Fact: if your case was appropriate for mediation before trial or judgment, then it is still appropriate for mediation after trial or judgment, perhaps even more so. Often by that point some of the variables have been eliminated, enabling more precision in evaluation. This holds true for both appellants and respondents. The usual motivation for settling, i.e., risk of a poorer outcome and expense avoidance, remain extant. If you represent a plaintiff who has won a money judgment, the client may not be willing to wait for the case to wind its way through the appellate process. There may be other motivating factors, such as avoiding a damaging precedent or unwanted notoriety.
The evaluative process is no different in appellate mediation: On a percentage basis, how often do you prevail on appeal? If a case is reversed, how often do you prevail at trial, and what is the verdict range? What costs are you facing, and how much better do you have to do on appeal or at trial to improve on what is on the table at this point? If you represent a defendant with an adverse money judgment, what will be the size of that judgment with interest by the time that the appeal is heard and decided? A couple of examples illustrate the process.
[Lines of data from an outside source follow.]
Automatic matches of the figure's words to Homo sapiens gene names (unchecked): PTEN, PDK1, BAD, TSC2, TSC1, MTOR

Caption: Regulation and downstream effects of the Akt signaling pathway.
Paper: The Akt pathway in oncology therapy and beyond (Review). George Mihai Nitulescu, et al. Int J Oncol. 2018 Dec;53(6):2319-2331. PMC6203150, Figure 1
Pathway figure: Regulation and downstream effects of the Akt signaling pathway
Increased, Pancreatic acinar tumors
Key event 1063, AOP-Wiki

Level of organisation: Organ
Organ: pancreas
Component: object Carcinoma (D002277), action increased
Upstream events: Increased, Cellular proliferation / hyperplasia of acinar cells

Part of:
- PPARalpha activation leading to pancreatic acinar tumors in the rat and mouse (AOP 166, as adverse outcome)
References:
[Guerrero 1981] Guerrero, M.G.; Vega, J.M.; Losada, M. The assimilatory nitrate-reducing system and its regulation (1981), Annu. Rev. Plant Physiol., 32, 169-204.
[Mikami 1986] Mikami, B.; Ida, S. Reversible inactivation of ferredoxin-nitrate reductase from the cyanobacterium Plectonema boryanum. The role of superoxide anion and cyanide (1986), Plant Cell Physiol., 27, 1013-1021.
[Mikami 1984] Mikami, B.; Ida, S. Purification and properties of ferredoxin-nitrate reductase from the cyanobacterium Plectonema boryanum (1984), Biochim. Biophys. Acta, 791, 294-304.
[Nath Bagachi 1990] Nath Bagachi, S.; Singh Chauhan, V.; Palod, A. Hetrerotrophy and nitrate metabolism in a cyanobacterium Phormidium uncinatum (1990), Curr. Microbiol., 21, 53-57.
[Ortega 1977] Ortega, T.; Rivas, J.; Cardenas, J.; Losada, M. Metabolic interconversion of ferredoxin-nitrate reductase and NADP reductase of Nostoc muscorum (1977), Biochem. Biophys. Res. Commun., 78, 185-193.
[Herrero 1984] Herrero, A.; Flores, E.; Guerrero, M.G. Regulation of the nitrate reductase level in anacystis nidulans: Activity decay under nitrogen stress (1984), Arch. Biochem. Biophys., 234, 454-459.
[Herrero 1981] Herrero, A.; Flores, E.; Guerrero, M.G. Regulation of nitrate reductase levels in the cyanobacteria Anacystis nidulans, Anabaena sp. strain 7119, and Nostoc sp. strain 6719 (1981), J. Bacteriol., 145, 175-180.
[Malofeeva 1975] Malofeeva, I.V.; Kondratieva, E.N.; Rubin, A.B. Ferredoxin-linked nitrate reductase from the phototrophic bacterium Ectothiorhodospira shaposhnikovii (1975), FEBS Lett., 53, 188-189.
[Seki-Chiba 1977] Seki-Chiba, S.; Ishimoto, M. Studies on nitrate reductase of Clostridium perfringens. Purification, some properties, and effect of tungstate on its formation (1977), J. Biochem., 82, 1663-1671.
[Ortega 1976] Ortega, T.; Castillo, F.; Cardenas, J. Photolysis of water coupled to nitrate reduction by Nostoc muscorum subcellular particles (1976), Biochem. Biophys. Res. Commun., 71, 885-891.
[Martinez-Espinosa 2001] Martinez-Espinosa, R.M.; Marhuenda-Egea, F.C.; Bonete, M.J. Assimilatory nitrate reductase from the haloarchaeon Haloferax mediterranei: Purification and characterization (2001), FEMS Microbiol. Lett., 204, 381-385.
[Rubio 1996] Rubio, L.M.; Herrero, A.; Flores, E. A cyanobacterial narB gene encodes a ferredoxin-dependent nitrate reductase (1996), Plant Mol. Biol., 30, 845-850.
[Sanz 1995] Sanz, A.P.; Moreno-Vivian, C.; Maldonado, J.M.; Gonzales-Fontes, A. Effect of a constant supply of different nitrogen sources on protein and carbohydrate content and enzyme activities of Anabaena variabilis cells (1995), Physiol. Plant., 95, 39-44.
[Nissen 1998] Nissen, P.; Martin-Nieto, J. Multimodal kinetics: Cyanobacterial nitrate reductase and other enzyme, transport and binding systems (1998), Physiol. Plant., 104, 503-511.
[Hirasawa 2004] Hirasawa, M.; Rubio, L.M.; Griffin, J.L.; Flores, E.; Herrero, A.; Li, J.; Kim, S.K.; Hurley, J.K.; Tollin, G.; Knaff, D.B. Complex formation between ferredoxin and Synechococcus ferredoxin: nitrate oxidoreductase (2004), Biochim. Biophys. Acta, 1608, 155-162.
[Lledo 2004] Lledo, B.; Martinez-Espinosa, R.M.; Marhuenda-Egea, F.C.; Bonete, M.J. Respiratory nitrate reductase from haloarchaeon Haloferax mediterranei: biochemical and genetic analysis (2004), Biochim. Biophys. Acta, 1674, 50-59.
[Jepson 2004] Jepson, B.J.N.; Anderson, L.J.; Rubio, L.M.; Taylor, C.J.; Butler, C.S.; Flores, E.; Herrero, A.; Butt, J.N.; Richardson, D.J. Tuning a nitrate reductase for function: the first spectropotentiometric characterization of a bacterial assimilatory nitrate reductase reveals novel redox properties (2004), J. Biol. Chem., 279, 32212-32218.
[Rubio 2002] Rubio, L.M.; Flores, E.; Herrero, A. Purification, cofactor analysis, and site-directed mutagenesis of Synechococcus ferredoxin-nitrate reductase (2002), Photosynth. Res., 72, 13-26.
[Martinez-Espinosa 2006] Martinez-Espinosa, R.M.; Richardson, D.J.; Butt, J.N.; Bonete, M.J. Respiratory nitrate and nitrite pathway in the denitrifier haloarchaeon Haloferax mediterranei (2006), Biochem. Soc. Trans., 34, 115-117.
[Lledo 2005] Lledo, B.; Marhuenda-Egea, F.C.; Martinez-Espinosa, R.M.; Bonete, M.J. Identification and transcriptional analysis of nitrate assimilation genes in the halophilic archaeon Haloferax mediterranei (2005), Gene, 361, 80-88.
[Flores 2005] Flores, E.; Frias, J.E.; Rubio, L.M.; Herrero, A. Photosynthetic nitrate assimilation in cyanobacteria (2005), Photosynth. Res., 83, 117-133.
[Hochstein 1991] Hochstein, L.; Lang, F. Purification and properties of a dissimilatory nitrate reductase from Haloferax denitrificans (1991), Arch. Biochem. Biophys., 288, 380-385.
[Martínez-Espinosa 2015] Martínez-Espinosa, R.M.; Richardson, D.J.; Bonete, M.J. Characterisation of chlorate reduction in the haloarchaeon Haloferax mediterranei (2015), Biochim. Biophys. Acta, 1850, 587-594.
[Kilic 2017a] Kilic, V.; Kilic, G.A.; Kutlu, H.M.; Martinez-Espinosa, R.M. Nitrate reduction in Haloferax alexandrinus: the case of assimilatory nitrate reductase (2017), Extremophiles, 21, 551-561.
[Qian 2016] Qian, X.; Kumaraswamy, G.K.; Zhang, S.; Gates, C.; Ananyev, G.M.; Bryant, D.A.; Dismukes, G.C. Inactivation of nitrate reductase alters metabolic branching of carbohydrate fermentation in the cyanobacterium Synechococcus sp. strain PCC 7002 (2016), Biotechnol. Bioeng., 113, 979-988 .
[Srivastava 2017] Srivastava, A.P.; Hardy, E.P.; Allen, J.P.; Vaccaro, B.J.; Johnson, M.K.; Knaff, D.B. Identification of the ferredoxin-binding site of a ferredoxin-dependent cyanobacterial nitrate reductase (2017), Biochemistry, 56, 5582-5592 .
[Kilic 2017b] Kilic, V.; Kilic, G.A.; Kutlu, H.M.; Martinez-Espinosa, R.M. Nitrate reduction in Haloferax alexandrinus the case of assimilatory nitrate reductase (2017), Extremophiles, 21, 551-561 .
[Kameya 2017] Kameya, M.; Kanbe, H.; Igarashi, Y.; Arai, H.; Ishii, M. Nitrate reductases in Hydrogenobacter thermophilus with evolutionarily ancient features distinctive localization and electron transfer (2017), Mol. Microbiol., 106, 129-141 .
[Srivastava 2020] Srivastava, A.P.; Mishra, N.; Prasad, R.L.A.; Rajesh, P.; Knaff, D.B. Thermodynamics of ferredoxin binding to cyanobacterial nitrate reductase (2020), Photosynth. Res., 144, 73-84 .
EC 3.7.1.12: cobalt-precorrin 5A hydrolase (BRENDA)
Reaction: cobalt-precorrin-5A + H2O = cobalt-precorrin-5B + acetaldehyde + 2 H+
Class: Hydrolases > Acting on carbon-carbon bonds > In ketonic substances
Synonyms: CbiG
BRENDA pathways: vitamin B12 metabolism
KEGG pathways: Porphyrin metabolism
MetaCyc pathways: cob(II)yrinate a,c-diamide biosynthesis I (early cobalt insertion)

Protein in Salmonella enterica: studied in [Kajiwara 2006, Roessner 2005]
Function in Salmonella enterica: physiological function (CbiG is the gene product responsible for the opening of the ring A delta-lactone and extrusion of the C2 unit. The anaerobic biosynthetic pathway features internal delivery of oxygen from a carboxylic acid terminus to C-20 followed by extrusion of the C2 unit as acetaldehyde, using cobalt complexes as substrates) [Kajiwara 2006]
Application in Salmonella enterica: synthesis (synthesis of cobalt corrinoid intermediates cobalt-precorrin 5A and cobalt-precorrin 5B, with the aid of overexpressed enzymes of the vitamin B12 pathway of Salmonella enterica serovar typhimurium) [Kajiwara 2006]; synthesis (co-expression of the cobA gene from Propionibacterium freudenreichii and the cbiA, -C, -D, -E, -T, -F, -G, -H, -J, -K, -L, and -P genes from Salmonella enterica serovar typhimurium in Escherichia coli result in the production of cobyrinic acid a,c-diamide) [Roessner 2005]
Names used in Salmonella enterica: CbiG [Roessner 2005]

Protein in Priestia megaterium: cbiG (O87697) [Raux 1998]
Function in Priestia megaterium: physiological function (analysis of the cobalamin biosynthetic operon cob. Bacillus megaterium synthesizes cobalamin by an anaerobic pathway, in which cobalt is added at an early stage and molecular oxygen is not required) [Raux 1998]

References:
[Raux 1998] Raux, E.; Lanois, A.; Warren, M.J.; Rambach, A.; Thermes, C. Cobalamin (vitamin B12) biosynthesis: identification and characterization of a Bacillus megaterium cobI operon (1998), Biochem. J., 335 (Pt 1), 159-166.
[Kajiwara 2006] Kajiwara, Y.; Santander, P.J.; Roessner, C.A.; Perez, L.M.; Scott, A.I. Genetically engineered synthesis and structural characterization of cobalt-precorrin 5A and -5B, two new intermediates on the anaerobic pathway to vitamin B12: definition of the roles of the CbiF and CbiG enzymes (2006), J. Am. Chem. Soc., 128, 9971-9978.
[Roessner 2005] Roessner, C.A.; Williams, H.J.; Scott, A.I. Genetically engineered production of 1-desmethylcobyrinic acid, 1-desmethylcobyrinic acid a,c-diamide, and cobyrinic acid a,c-diamide in Escherichia coli implies a role for CbiD in C-1 methylation in the anaerobic pathway to cobalamin (2005), J. Biol. Chem., 280, 16748-16753.
Compound: ent-2alpha-Hydroxyisokaurene
KEGG compound C20146
Also called: ent-Isokauren-2beta-ol

## Properties
Formula: C20H32O
Exact mass: 288.2453
Mol weight: 288.47

## Reactions
ent-Isokaurene + Oxygen + [Reduced NADPH---hemoprotein reductase] <=> ent-2alpha-Hydroxyisokaurene + H2O + [Oxidized NADPH---hemoprotein reductase] (R09861, EC 1.14.14.76, 1.14.13.143)
ent-2alpha-Hydroxyisokaurene + Oxygen + [Reduced NADPH---hemoprotein reductase] <=> ent-2alpha,3alpha-Dihydroxyisokaurene + H2O + [Oxidized NADPH---hemoprotein reductase] (R11978, EC 1.14.14.76)

## Pathways
Diterpenoid biosynthesis (map00904)
Biosynthesis of secondary metabolites (map01110)

## Cross-references
PubChem: 135626606
Current strategies to generate tolDCs
Targeting Dendritic Cell Function during Systemic Autoimmunity to Restore Tolerance. Juan P. Mackern-Oberti, et al. Int J Mol Sci. 2014 Sep;15(9):16381-16417. PMC4200801, F3

Current strategies to generate tolDCs. (A) Metabolic control of different cellular processes such as inhibition of mitochondiral phosphorylation (Dexamethasone- Dex), glycolysis, lipid metabolism (PPARγ agonists such as rosiglitazone) and cell cycling (rapamycin); (B) Drug intervention to promote the induction of tolDCs is mainly achieved by drugs, which interfere with NF-κB signaling pathway (Dex-dexamethasone, VD3-vitamin D3, aspirin, BAY11-7082). NF-κB signaling pathway is a crucial event during DC activation and maturation process; (C) Biological compounds such as the anti-inflammatory cytokines IL-10 and TGF-β are powerful tolerogenic agents which induce tolDCs with the capacity of secrete high levels of anti-inflammatory cytokines; (D) The modification of DCs with RNAi and lentivirus (or adenovirus) vectors offers new approaches to generate tolDCs. By the transduction of RNAi specific for pro-inflammatory cytokines (IL12, IL23) or co-stimulatory molecules (CD40 and CD86), the immunogenicity of DCs is severely affected. In contrast, the transduction of lentiviral (or adenoviral) vectors containing anti-inflammatory genes, such as heme oxygenase-1(HO-1) or IL-10, could also induce the generation of tolDCs which keep the capacity of produce anti-inflammatory cytokines with a low expression of co-stimulatory molecules. Generally, independent of the protocol used to induce the tolerogenic phenotype, tolDCs are resistant to pro-inflammatory stimuli. Remarkably, when tolDCs interact with T cells, they prevent cellular activation, proliferation and the production of pro-inflammatory cytokines such as IL-4, IL-17 and IFNγ while inducing (or no effect on) the production of IL-10. In addition, tolDCs could also interact with B cells reducing activation, plasma cell differentiation and the production of immunoglobulins. All these data promote tolDCs as a potential approach for the treatment of systemic autoimmune diseases in which both T and B cells responses are deregulated. Black arrows indicate inflammatory pathways. Grey arrows indicate anti-inflammatory pathways. Blunted lines indicate inhibition.

Text mining of the figure suggests these Homo sapiens genes: IL10, MTOR, CD86, CD80, CD40, IL6, GATA3
Text mining of the figure suggests these Mus musculus genes: Il10, Mtor, Cd86, Cd80, Cd40, Il6, Relb, Gata3
Compound: Protein C-terminal S-farnesyl-L-cysteine methyl ester
KEGG compound C04748

## Properties
- Formula: C21H35N2O3SR(C2H2NOR)n

## Reactions
- S-Adenosyl-L-methionine + Protein C-terminal S-farnesyl-L-cysteine <=> S-Adenosyl-L-homocysteine + Protein C-terminal S-farnesyl-L-cysteine methyl ester (R04496, EC 2.1.1.100)
- Protein C-terminal S-farnesyl-L-cysteine + Methanol <=> Protein C-terminal S-farnesyl-L-cysteine methyl ester + H2O (R09846, EC 3.1.1.-)
- Protein C-terminal S-farnesyl-L-cysteine methyl ester <=> Farnesylcysteine (R09847)

## Pathways
- Terpenoid backbone biosynthesis (map00900)
- Biosynthesis of secondary metabolites (map01110)

## Comment
- Generic compound in reaction hierarchy

## Cross-references
- PubChem: 7318
- ChEBI: 15818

1. Defendant appeals a jury verdict for $500,000
You represent the plaintiff/respondent, and you expect that the verdict will withstand appeal 80 percent of the time. Liability was strongly contested. The verdict itself was higher than you expected, at or near the top of your projected verdict range. Your last pre-trial demand was $250,000, and the highest defense offer was $100,000. These were not cost-shifting offers.
The total litigation cost, including experts, was $50,000. You had a 40 percent contingent fee, which increases to 50 percent in the event of an appeal. Going into trial, you felt you would prevail on liability 60 to 70 percent of the time, and the client would have accepted $200,000 if it had been offered.
The appeal process will take 18 months, at the end of which your judgment would be $575,000. Factoring in the 20 percent chance of losing on appeal, that translates to a settlement number of $460,000. However, you cannot ignore (1) the costs to be incurred in the event that the matter has to be retried; (2) the 30 to 40 percent chance of getting defensed at retrial; and (3) the prospects of getting less than $500,000 at trial, coupled with your client paying a 10 percent higher fee. All of these factors point to a settlement value at or below $400,000.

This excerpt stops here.